[Opening DATA FOR THE TASK section]

- Troglitazone [cytosol] → Troglitazone [periplasm]. beta-glucuronidase reaction product export Troglitazone, periplasmatic, no gene assigned.
- Troglitazone [extracellular space] ⇌ Troglitazone [periplasm]. Troglitazone diffusion extracellular to periplasm, no gene assigned.
- 5,6,7,8-Tetrahydrofolate [cytosol] → 5,6,7,8-Tetrahydrofolate [periplasm]. Tetrahydrofolate secretion, periplasmatic, no gene assigned.
- 5,6,7,8-Tetrahydrofolate [extracellular space] ⇌ 5,6,7,8-Tetrahydrofolate [periplasm]. 5,6,7,8-Tetrahydrofolate diffusion extracellular to periplasm, no gene assigned.
- Thiamin [extracellular space] ⇌ Thiamin [periplasm]. Thiamin diffusion extracellular to periplasm, no gene assigned.
- ATP [cytosol] + H2O [cytosol] + Thiamin [periplasm] → ADP [cytosol] + H+ [cytosol] + phosphate [cytosol] + Thiamin [cytosol]. thiamine transport via ABC system, periplasmatic, no gene assigned.
- H+ [cytosol] + Thiamin [periplasm] ⇌ H+ [periplasm] + Thiamin [cytosol]. Thiamine Transport in via Proton Antiport, periplasmatic, no gene assigned.
- L-threonine [extracellular space] ⇌ L-threonine [periplasm]. L-threonine diffusion extracellular to periplasm, no gene assigned.
- H+ [periplasm] + L-threonine [periplasm] ⇌ H+ [cytosol] + L-threonine [cytosol]. L-threonine reversible transport via proton symport, periplasmatic, no gene assigned.
- thiomethyl-sulphoxide-conjugate-acetaminophen [cytosol] → thiomethyl-sulphoxide-conjugate-acetaminophen [periplasm]. beta-glucuronidase reaction product export thiomethyl-sulphoxide-conjugate-acetaminophen, periplasmatic, no gene assigned.
- thiomethyl-sulphoxide-conjugate-acetaminophen [extracellular space] ⇌ thiomethyl-sulphoxide-conjugate-acetaminophen [periplasm]. thiomethyl-sulphoxide-conjugate-acetaminophen diffusion extracellular to periplasm, no gene assigned.
- Thymidine [extracellular space] ⇌ Thymidine [periplasm]. Thymidine diffusion extracellular to periplasm, no gene assigned.
- H+ [periplasm] + Thymidine [periplasm] ⇌ H+ [cytosol] + Thymidine [cytosol]. Thymidine Transport in via Proton Symport Reversible, periplasmatic, no gene assigned.
- Tolfenamic Acid 1A [cytosol] → Tolfenamic Acid 1A [periplasm]. beta-glucuronidase reaction product export Tolfenamic Acid 1A, periplasmatic, no gene assigned.
- Tolfenamic Acid 1A [extracellular space] ⇌ Tolfenamic Acid 1A [periplasm]. Tolfenamic Acid 1A diffusion extracellular to periplasm, no gene assigned.
- Tolfenamic Acid 1B [cytosol] → Tolfenamic Acid 1B [periplasm]. beta-glucuronidase reaction product export Tolfenamic Acid 1B, periplasmatic, no gene assigned.
- Tolfenamic Acid 1B [extracellular space] ⇌ Tolfenamic Acid 1B [periplasm]. Tolfenamic Acid 1B diffusion extracellular to periplasm, no gene assigned.
- Tolfenamic Acid 1X [cytosol] → Tolfenamic Acid 1X [periplasm]. beta-glucuronidase reaction product export Tolfenamic Acid 1X, periplasmatic, no gene assigned.
- Tolfenamic Acid 1X [extracellular space] ⇌ Tolfenamic Acid 1X [periplasm]. Tolfenamic Acid 1X diffusion extracellular to periplasm, no gene assigned.
- Tolfenamic Acid 2A [cytosol] → Tolfenamic Acid 2A [periplasm]. beta-glucuronidase reaction product export Tolfenamic Acid 2A, periplasmatic, no gene assigned.
- Tolfenamic Acid 2A [extracellular space] ⇌ Tolfenamic Acid 2A [periplasm]. Tolfenamic Acid 2A diffusion extracellular to periplasm, no gene assigned.
- Tolfenamic Acid 2 [cytosol] → Tolfenamic Acid 2 [periplasm]. beta-glucuronidase reaction product export Tolfenamic Acid 2, periplasmatic, no gene assigned.
- Tolfenamic Acid 2 [extracellular space] ⇌ Tolfenamic Acid 2 [periplasm]. Tolfenamic Acid 2 diffusion extracellular to periplasm, no gene assigned.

[Closing DATA FOR THE TASK section]

ASSIGNED TASK
Will you return exactly the lines above from the one with "- Thiamin [extracellular" down to the one with "- H+ [cytosol]", counting both as part of the range?

REPLY TO THE TASK
- Thiamin [extracellular space] ⇌ Thiamin [periplasm]. Thiamin diffusion extracellular to periplasm, no gene assigned.
- ATP [cytosol] + H2O [cytosol] + Thiamin [periplasm] → ADP [cytosol] + H+ [cytosol] + phosphate [cytosol] + Thiamin [cytosol]. thiamine transport via ABC system, periplasmatic, no gene assigned.
- H+ [cytosol] + Thiamin [periplasm] ⇌ H+ [periplasm] + Thiamin [cytosol]. Thiamine Transport in via Proton Antiport, periplasmatic, no gene assigned.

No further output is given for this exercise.